Senate Republicans’ attempt Wednesday to repeal the law was defeated on a party-line, 51-47 vote, falling far short of the 60 needed to waive the budget rules (a prerequisite to killing the Affordable Care Act, which is projected to save money over the coming decade). Simply having a vote, however, was the best the GOP could hope for; if a bill repealing the law made it through Congress, President Obama would certainly veto it.


With both chambers now having recorded their votes, lawmakers can move past the binary debate over repealing the law and get on with the work of addressing its shortcomings. In particular, they could explore how to make healthcare more affordable without the hotly disputed requirement that adult Americans buy health insurance.

The ‘individual mandate’ is in the law purely as a way to achieve a widely shared goal, to wit ...

... giving consumers with preexisting conditions better access to the individual insurance market.

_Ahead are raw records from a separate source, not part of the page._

transmembrane receptor protein tyrosine kinase adaptor activity
Rattus norvegicus, Gene Ontology annotations

The binding activity of a molecule that brings together a transmembrane receptor protein tyrosine kinase and one or more other molecules, permitting them to function in a coordinated way.

Identifier: GO:0005068
Synonyms: transmembrane receptor protein tyrosine kinase adaptor protein activity
Parent terms: is a signaling receptor complex adaptor activity; is a receptor tyrosine kinase binding
Aspect: molecular function
Evidence codes: IBA biological aspect of ancestor; IEA electronic annotation; IMP mutant phenotype; ISO sequence orthology; ISS sequence or structural similarity; TAS traceable author statement

Genes annotated directly (15):
- Dok2 (docking protein 2): enables, IBA; ISO
- Frs2 (fibroblast growth factor receptor substrate 2): enables, IEA; ISO
- Frs3 (fibroblast growth factor receptor substrate 3): enables, IBA
- Gab2 (GRB2-associated binding protein 2): enables, ISS; IBA; ISO
- Grb2 (growth factor receptor bound protein 2): enables, ISO
- Irs1 (insulin receptor substrate 1): enables, IMP PMID:18285345; IBA; IEA; ISO
- Irs2 (insulin receptor substrate 2): enables, IBA; IEA; ISO
- Irs3 (insulin receptor substrate 3): enables, IBA
- Irs4 (insulin receptor substrate 4): enables, IEA
- Pag1 (phosphoprotein membrane anchor with glycosphingolipid microdomains 1): enables, TAS PMID:11859092
- Sh2b1 (SH2B adaptor protein 1): enables, IBA
- Sh2b2 (SH2B adaptor protein 2): enables, IBA; ISO
- Shc1 (SHC adaptor protein 1): enables, ISO
- Stap1 (signal transducing adaptor family member 1): enables, ISO
- Tradd (TNFRSF1A-associated via death domain): enables, IBA; ISO
Transcription factor: RBM39 (RNA binding motif protein 39)
Organism: Homo sapiens
Source: TFLink, small- and large-scale evidence (part 1 of 2)

Targets (4161):
TMEM144, CCDC71, CCDC39, TEC, VILL, SLC27A5, FOXJ1, PLEKHG1, FBXL14, NAA15, ARSK, CFAP418, HOXA4, PAAT, ADCY7, EIF2B3, C15orf61, EPHX2, FAM47E, LUC7L3, LTBP1, ECHDC2, ADGRA3, MANSC1, CHST12,
TMCO1, CCDC28A-AS1, ATG13, WNT9B, FGF22, DARS2, ATMIN, ALKBH7, ALG14, CHURC1-FNTB, LSM7, RCAN3, ETFBKMT, CERT1, RPL28, SPTY2D1, USP40, OSGEPL1, ZNF790, ZFPM2, RPS5, STAU2, ANAPC11, COPRS, MAN2A2,
STAU1, SERPINB6, HEY1, GPR37L1, SEPTIN10, TMEM181, PGM3, CRKL, NIPSNAP2, TOR1B, PPP2R1B, GPR158, H2AC11, CLPB, CAB39, PMEL, RNLS, HOOK1, BMS1, SLC38A6, UROS, MANEAL, ARL2-SNX15, TST, LARGE1,
CBLN2, FAM114A2, GCC2, STARD6, LCMT1, OCC1, IGDCC3, CXCL12, THAP1, RPL18A, TMEM170B, CFL1, KATNBL1, SLC35D2, DKK1, MED7, SHLD3, VPS41, C1GALT1C1L, EPHA3, EIF4EBP3, BLM, MED19, MAP3K4, HNRNPAB,
SLC39A9, GFOD2, SMIM29, CFLAR, GMEB2, POLR2G, LRRC37B, ZDHHC11, CCDC102B, TUBB8, ZYG11B, LAMP1, RETREG3, NOSIP, SNX30, LEPR, ATG14, HTR5A, ABHD10, STX5, RSPH1, PRICKLE4, RAB3IL1, MGA, NKIRAS1,
PTCH1, ATP5PO, ZNF780B, AHCYL1, RAPGEF2, RIC8B, RTL10, PDZRN3, ARMC6, VMA22, THBS1, BARHL1, MTHFD1L, LYPD5, KANSL1L, CCDC126, DERPC, SEPTIN1, TPI1, OSBPL2, PSD3, PHB2, ACAA2, NKAPD1, RANBP6,
ICMT, ACACA, ANO10, LGALS2, DNAJC13, CDK9, SETD3, MRPL39, RPS27, NOL3, NDUFA13, ETV2, VWA7, MLLT6, HACD2, DHDDS, LCA5L, DLG4, NDUFA3, GLUL, GNA12, ORC3, ARID2, RPL11, PELI1,
SRM, RBPJ, MED23, SLC6A13, GFI1B, ERH, POLD4, TMEM131, METTL4, U2AF1L4, CHD2, CCDC82, STEAP2, UHMK1, HSP90AA1, ANKMY2, MRPL53, COX7A2L, CDC25B, UBE2L3, NDUFB11, SNRPB, CORO7-PAM16, PTPRD, TKT,
AIMP1, MEF2B, LRRC8D, MRRF, CREB3L4, CDC42BPG, GATA4, MRPL51, TKFC, YOD1, FAM162A, CD274, HBE1, OXNAD1, STPG2, FNIP2, CCDC28A, FANCL, ZBTB8B, CLIC1, PGGT1B, EPM2A, DNAAF10, DCTN5, ANXA11,
KBTBD8, INTS3, CPLANE2, GCLM, MRPL35, YJU2, ALG10B, RPS14, CLCF1, NPAS1, SCAND3, DUS1L, RCL1, EHD2, TMEM200A, KCND3, AGBL3, ZC3H7A, DBR1, INPPL1, CYP2J2, EZH2, TMPRSS3, SDCCAG8, SEZ6,
COMMD6, BSCL2, SLC5A3, DOHH, TEP1, ZSCAN23, TVP23B, CDK12, GLT8D2, PIGN, YBX1, KLF15, FOXP4, EIF1, ETV3, PGBD2, VPS72, LCK, PAK4, LIN9, FOXK2, SHBG, DDHD1, COIL, TMTC2,
TTC4, MRPS15, NSUN3, GSPT1, NUF2, SOD2, MTERF1, OGA, HDAC1, TENT2, KAT2A, HDGF, RETSAT, DSN1, TBC1D19, CDCA4, RIBC1, SGMS2, FANCD2, TNS1, MIDN, ARL10, MTF1, STX7, RAD23A,
ASAH2B, CFAP57, LAIR1, NDUFA10, IVD, SMDT1, ZNF449, LYSMD1, QNG1, AP3S1, TMC4, CCT6B, PRDX1, CD59, PCBP1, WDR1, FRMD4A, ZNF211, H2BC17, NRN1L, PAFAH2, TWNK, SLC27A1, NRL, ESRRG,
NEK11, HID1, NUMA1, NEK10, ESR2, ATXN1L, HMMR, CENPL, NKD2, MORC3, LACTB, PLEKHM1, LAMC1, ARRDC3, HTR1E, PDZD9, KIF14, NFASC, NDUFS7, MIEN1, FBXO46, BMI1, CRYZL1, PRORP, NADK2,
TMEM94, NDUFB9, MCM8, IKZF4, FZD4, GNG5, ETS2, DHPS, GPR35, STOX1, THAP12, TLCD3B, RNF167, CCDC6, HROB, TRIM41, HCCS, ABLIM1, TIMM17A, MIGA1, TMEM91, BTG1, MXD4, C6orf89, COMMD1,
PPP1R37, LMBRD1, ROGDI, YME1L1, ANAPC5, POLR3GL, ANKRD13A, POLR3D, PPP1R21, BCKDHA, TLCD4, PRRG4, AHCTF1, FOXL1, KAT2B, ZSCAN9, RECK, ADNP, DMAC2, LAMP2, LMAN2L, CES2, PWWP2B, SNTB2, TRIM39,
PEX5, DDX51, RPS7, NFKBID, UBAP2L, MRPL21, POLR2A, COX5B, TSTD2, SCARB1, NFATC2, SH3BGR, CCDC77, NDUFB7, HCFC2, PPP1R9A, WDR75, RYBP, SLC8B1, PLSCR1, CCDC88B, RMDN2, SSRP1, LCP1, NOAZFP,
C2CD5, SMURF2, YKT6, POFUT1, SLC9A8, PMF1, ZNF433, KCTD16, PLCXD2, TBP, ARHGAP18, MLST8, MSX2, SPTB, MISP3, DYNLT1, HASPIN, SMARCC2, VTA1, H2BC13, ZMPSTE24, IGLV3-21, MTFMT, ZNF528, ESF1,
Organism: Homo sapiens
Source: Harmonizome dataset HMDB Metabolites of Enzymes
Set type: metabolite
Association: protein-metabolite associations by manual literature curation
Measurement: association by literature curation

Genes (77):
PEMT, PLD1, PLA2G4D, PLA2G2A, ATP10A, PLSCR4, PCTP, PLCD3, PLA2G2C, PEBP1, PCYT1B, SCGB1A1, ABCB4, PITPNM2, LPCAT2, PLSCR5, SGMS1, ATP8B2, LYPLA1, PLA2G4F, ATP11C, LPCAT3, PLA2G12B, PITPNM1, APOA5,
PLA2G15, LCAT, CHPT1, ATP10D, CLC, ATP8A2, PLA2G6, PCYT1A, PLA2G12A, ATP11A, PLA2G4E, PLTP, PLSCR2, PLSCR3, CEPT1, PLA2G1B, PLD4, LYPLA2, ATP8B1, PLA2G10, PITPNB, LPCAT1, LRAT, PLD6, PTDSS1,
PLA2G3, ATP9A, PLB1, PLA2G4B, PNPLA6, PLD2, CHKA, BDH1, PLA2G5, PLD3, PLA2G2F, ATP8B4, PLA2G2E, ATP11B, PITPNM3, PITPNA, PLSCR1, ARFGAP1, ATP8A1, PEBP4, PLA2G2D, ATP10B, ATP8B3, PLA2G4A, SGMS2,
PLA2G4C, MOGAT2

Gene list: PC(18:3(9Z,12Z,15Z)/18:3(9Z,12Z,15Z))
Link: http://www.hmdb.ca/metabolites/HMDB08206
snoRNA:Me28S-A1666a, snoRNA:Me28S-A2113, snoRNA:Me28S-A3407a, snoRNA:Me28S-A774a, snoRNA:Me28S-A774b, snoRNA:Me28S-A982a, snoRNA:Me28S-C3227a, snoRNA:Me28S-C3227b, snoRNA:Me28S-G2173, snoRNA:Me28S-G3081a, snoRNA:Me28S-G3253, snoRNA:Me28S-G3255a, snoRNA:Me28S-G980, snoRNA:Me28S-U1848, snoRNA:Me28S-U2134a, snoRNA:Me28S-U2134b, snoRNA:Me28S-U3344a, snoRNA:Or-aca2, snoRNA:Or-aca3, snoRNA:Or-aca4, snoRNA:Or-aca5, snoRNA:Or-CD11a, snoRNA:Or-CD11b, snoRNA:Or-CD11c, snoRNA:Or-CD8,
snoRNA:Psi18S-1086, snoRNA:Psi18S-1275, snoRNA:Psi18S-1295, snoRNA:Psi18S-1377a, snoRNA:Psi18S-176, snoRNA:Psi18S-920, snoRNA:Psi28S-1153, snoRNA:Psi28S-1175a, snoRNA:Psi28S-1232, snoRNA:Psi28S-2444, snoRNA:Psi28S-2562, snoRNA:Psi28S-2626, snoRNA:Psi28S-2648, snoRNA:Psi28S-2949, snoRNA:Psi28S-2996, snoRNA:Psi28S-3308, snoRNA:Psi28S-3327a, snoRNA:Psi28S-3342, snoRNA:U14:30Ea, snoRNA:U14:30Eb, snoRNA:U3:54Ab, snoRNA:U49:66Da, snoRNA:U49:66Db, Snp, snRNA:7SKa,
snRNA:U12, snRNA:U1:21D, snRNA:U1:95Ca, snRNA:U4:39B, snRNA:U5:63BC, snRNA:U6:96Ab, snRNA:U6:96Ac, snRNP-U1-70K, snRNP-U1-C, SNRPG, sns, Snx21, Snx27, Snx3, so, Sobp, Socs16D, Socs36E, sog, solo, Son, sordd1, Sos, sowah, Sox102F,
Sox14, SP1173, sp3, spag, Spag1, Spase22-23, Spc25, SpdS, Spec2, spen, Spf30, Spf45, spg, spi, spin, Spn, spn-B, Spn28Db, Spn77Bb, SPoCk, spoon, SppL, Spps, spri, Sps1,
Spt-I, Spt20, Spt7, sr, sra, Src64B, SREBP, Srg3, srl, Srp19, Srp54k, Srrm1, srw, Sry-delta, Ssadh, Ssdp, Ssl1, SsRbeta, sta, Stat92E, stc, step, stg, stil, Sting,
Stip1, stl, Stlk, stmA, Strip, Stt3B, stumps, sturkopf, stv, stwl, stx, sty, Su(dx), Su(fu), Su(Tpl), Su(var)2-HP2, Su(z)2, Sumo, Sur, Sur-8, sut1, Svil, svr, sw, Swip-1,
sxc, Sxl, Syb, Syn2, Syx13, Syx16, Syx17, Syx1A, Syx6, Syx7, T48, tacc, Taf1, TAF1B, TAF1C-like, Taf4, Taf6, Taf9, tai, Tailor, Tak1, tal-1A, tal-2A, tal-3A, tal-AA,
tank, tant, Tapdelta, tara, Task6, Tasp1, tay, Tbc1d15-17, TBPH, Tctp, Tdg, Tdrd3, tefu, Teh1, tej, Ten-a, Ten-m, Tep3, tex, TFAM, Tfb1, TfIIA-L, TfIIA-S, TfIIEalpha, TfIIS,
Tgi, tgo, THADA, tHMG1, Thor, Tig, Tim10, Tim17b, Tim17b1, Tim23, timeout, Tina-1, tinc, Tis11, tko, tkv, Tl, Tlk, Tm1, Tm2, TM9SF2, Tmem18, Tmep, Tmf, Tmhs,
Tmtc3, Tmx3, tna, Tob, toc, tok, Toll-6, Toll-7, Tollo, Top1, Top2, Top3beta, tous, Tpc1, Tpi, TpnC73F, Tpr2, Tpst, Traf4, TRAM, trbd, trbl, trc, Treh, Trf2,
Trf4-1, Trissin, Trl, Trmt112, Trmt6, trn, tRNA:Ala-AGC-2-11, tRNA:Ala-AGC-2-2, tRNA:Ala-AGC-2-3, tRNA:Ala-AGC-2-6, tRNA:Ala-AGC-2-7, tRNA:Ala-AGC-2-8, tRNA:Ala-CGC-1-1, tRNA:Ala-CGC-1-2, tRNA:Ala-CGC-1-3, tRNA:Ala-TGC-1-1, tRNA:Ala-TGC-2-1, tRNA:Arg-ACG-1-1, tRNA:Arg-ACG-1-10, tRNA:Arg-ACG-1-3, tRNA:Arg-ACG-1-4, tRNA:Arg-ACG-1-6, tRNA:Arg-ACG-1-7, tRNA:Arg-ACG-1-8, tRNA:Arg-ACG-1-9,
tRNA:Arg-CCT-1-2, tRNA:Arg-CCT-1-3, tRNA:Arg-TCG-2-1, tRNA:Arg-TCG-2-3, tRNA:Arg-TCG-2-4, tRNA:Arg-TCG-3-1, tRNA:Arg-TCG-3-4, tRNA:Arg-TCT-1-1, tRNA:Asn-GTT-1-1, tRNA:Asn-GTT-1-10, tRNA:Asn-GTT-1-2, tRNA:Asn-GTT-1-3, tRNA:Asn-GTT-1-4, tRNA:Asn-GTT-1-6, tRNA:Asn-GTT-1-7, tRNA:Asn-GTT-1-8, tRNA:Asp-GTC-1-2, tRNA:Asp-GTC-1-4, tRNA:Asp-GTC-1-5, tRNA:Asp-GTC-1-7, tRNA:Asp-GTC-1-9, tRNA:Asp-GTC-2-1, tRNA:Cys-GCA-1-3, tRNA:Cys-GCA-1-4, tRNA:Gln-CTG-2-2,
Organism: Homo sapiens
Source: miEAA, NPInter mature

microRNAs (50):
hsa-miR-1264, hsa-miR-182-3p, hsa-miR-183-3p, hsa-miR-199a-3p, hsa-miR-199b-3p, hsa-miR-200c-3p, hsa-miR-219a-1-3p, hsa-miR-221-3p, hsa-miR-222-3p, hsa-miR-27a-3p, hsa-miR-302a-3p, hsa-miR-3128, hsa-miR-3147, hsa-miR-3148, hsa-miR-3158-3p, hsa-miR-3185, hsa-miR-3187-3p, hsa-miR-320a-3p, hsa-miR-320b, hsa-miR-320c, hsa-miR-320d, hsa-miR-323a-3p, hsa-miR-382-3p, hsa-miR-4282, hsa-miR-450a-5p,
hsa-miR-488-3p, hsa-miR-520d-3p, hsa-miR-520g-3p, hsa-miR-520h, hsa-miR-524-3p, hsa-miR-548a-5p, hsa-miR-548b-3p, hsa-miR-548c-3p, hsa-miR-548d-3p, hsa-miR-548h-5p, hsa-miR-548i, hsa-miR-548j-5p, hsa-miR-548n, hsa-miR-548s, hsa-miR-550a-3p, hsa-miR-575, hsa-miR-588, hsa-miR-592, hsa-miR-597-5p, hsa-miR-629-3p, hsa-miR-635, hsa-miR-653-5p, hsa-miR-655-3p, hsa-miR-7-2-3p, hsa-miR-877-3p

microRNA set: NUDT5
GO0002070 epithelial cell maturation
Rattus norvegicus, miEAA, miRWalk GO mature

microRNAs (1):
- rno-miR-1-3p
Organism: Danio rerio
Source: FishEnrichr library GO Biological Process GeneRIF
Set type: genes linked to the term through PubMed papers that mention both

Genes (9):
- bmi1a (BMI1 proto-oncogene, polycomb ring finger a)
- cebpa (CCAAT enhancer binding protein alpha)
- cisha (cytokine inducible SH2 containing protein a)
- gata1a (GATA binding protein 1a)
- ptpn9a (protein tyrosine phosphatase non-receptor type 9a)
- socs1a (suppressor of cytokine signaling 1a)
- spi1b (Spi-1 proto-oncogene b)
- stat3 (signal transducer and activator of transcription 3 (acute-phase response factor))
- stat5a (signal transducer and activator of transcription 5a)

Set: negative regulation of erythrocyte differentiation (GO:0045647)
Organism: Homo sapiens
Source: Enrichr library Rare Diseases AutoRIF Gene Lists
Set type: genes associated with a disease
Resource: https://amp.pharm.mssm.edu/geneshot/

Genes (179):
AACS, ACD, ACE, ACTA2, ADAM17, ADAM19, ADO, ADSS2, AFP, AGA, AKT1, APC, ARC, AXIN2, B3GAT3, BAD, BAX, BCR, BMP2, BMPR1A, BOLL, BORA, BRAF, C2, C3,
CAD, CAMK1, CAST, CCS, CDA, CDKN1B, CFTR, CHIA, CHST3, CHUK, CLC, COIL, COL11A1, COL2A1, CRP, CYP21A2, CYP2C9, DCT, DLL4, ECD, EED, EGF, EPG5, EPHA3, ERAS,
ERG, EVC, FBN1, FBN2, FEV, FLNA, FOXC1, GAN, GATA4, GATA5, GATA6, GDNF, GLS, HAND1, HAND2, HAS2, HBA1, HBEGF, HCN4, HEY1, HEY2, HEYL, HIRA, HP, IDE,
INHA, JAG1, JAM3, KDM6A, KMT2D, KRAS, LAT, LCT, LOX, LPA, LTBP1, MAL, MALL, MAP2K1, MAP2K2, MARCO, MEF2C, MIB1, MOS, MPI, MSN, MVD, MVP, MYC, MYH7,
NEBL, NF1, NFATC1, NKX2-5, NMS, NODAL, NOTCH1, NOTO, NRG1, NRG2, NUCLEOLIN, OTC, PAH, PDLIM7, PIP, PITX1, PITX2, PITX3, PKD2, PKHD1, PLCE1, PLD1, POLE, POLI, POMC,
POSTN, PPP3CB, PPP3R1, PRKN, PTH, PTPN11, PTS, PVR, RAF1, RAI1, RAN, RBPJ, RELA, REN, RET, RHD, RHO, SCAI, SH3PXD2B, SHD, SHOC2, SLC6A4, SMAD2, SMAD3, SMAD4,
SMS, SOS1, SOX10, SOX7, SOX9, SRI, SRL, SSB, STAR, STS, TBX2, TBX20, TBX5, TF, TG, TGFB2, TGFBR2, TNC, TNF, TNXB, TPH1, TPM1, TPM3, TRIO, TWIST1,
UBB, VKORC1, WASL, WNT1

Gene list: Congenital mitral malformation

Insurers frequently shun these customers, forcing them to choose between buying expensive (and incomplete) coverage from state high-risk pools or going uninsured. Given that much of the cost of treating the uninsured gets passed on to people with insurance, it’s in everyone’s interest to extend coverage to more people with preexisting conditions so that they receive better-coordinated and more-efficient care. The new law requires insurers to offer coverage to people regardless of their medical histories, starting in 2014. The point of the individual mandate is to deter people from purchasing coverage only when they need costly healthcare -- a phenomenon known as ‘adverse risk selection’ that could drive up premiums sharply. But even supporters of the mandate (including The Times’ editorial board) acknowledge that it may not be strong enough to stop many people from gaming the system. That’s because the penalty for not buying insurance will be significantly lower for many consumers and businesses than the premiums they would have to pay.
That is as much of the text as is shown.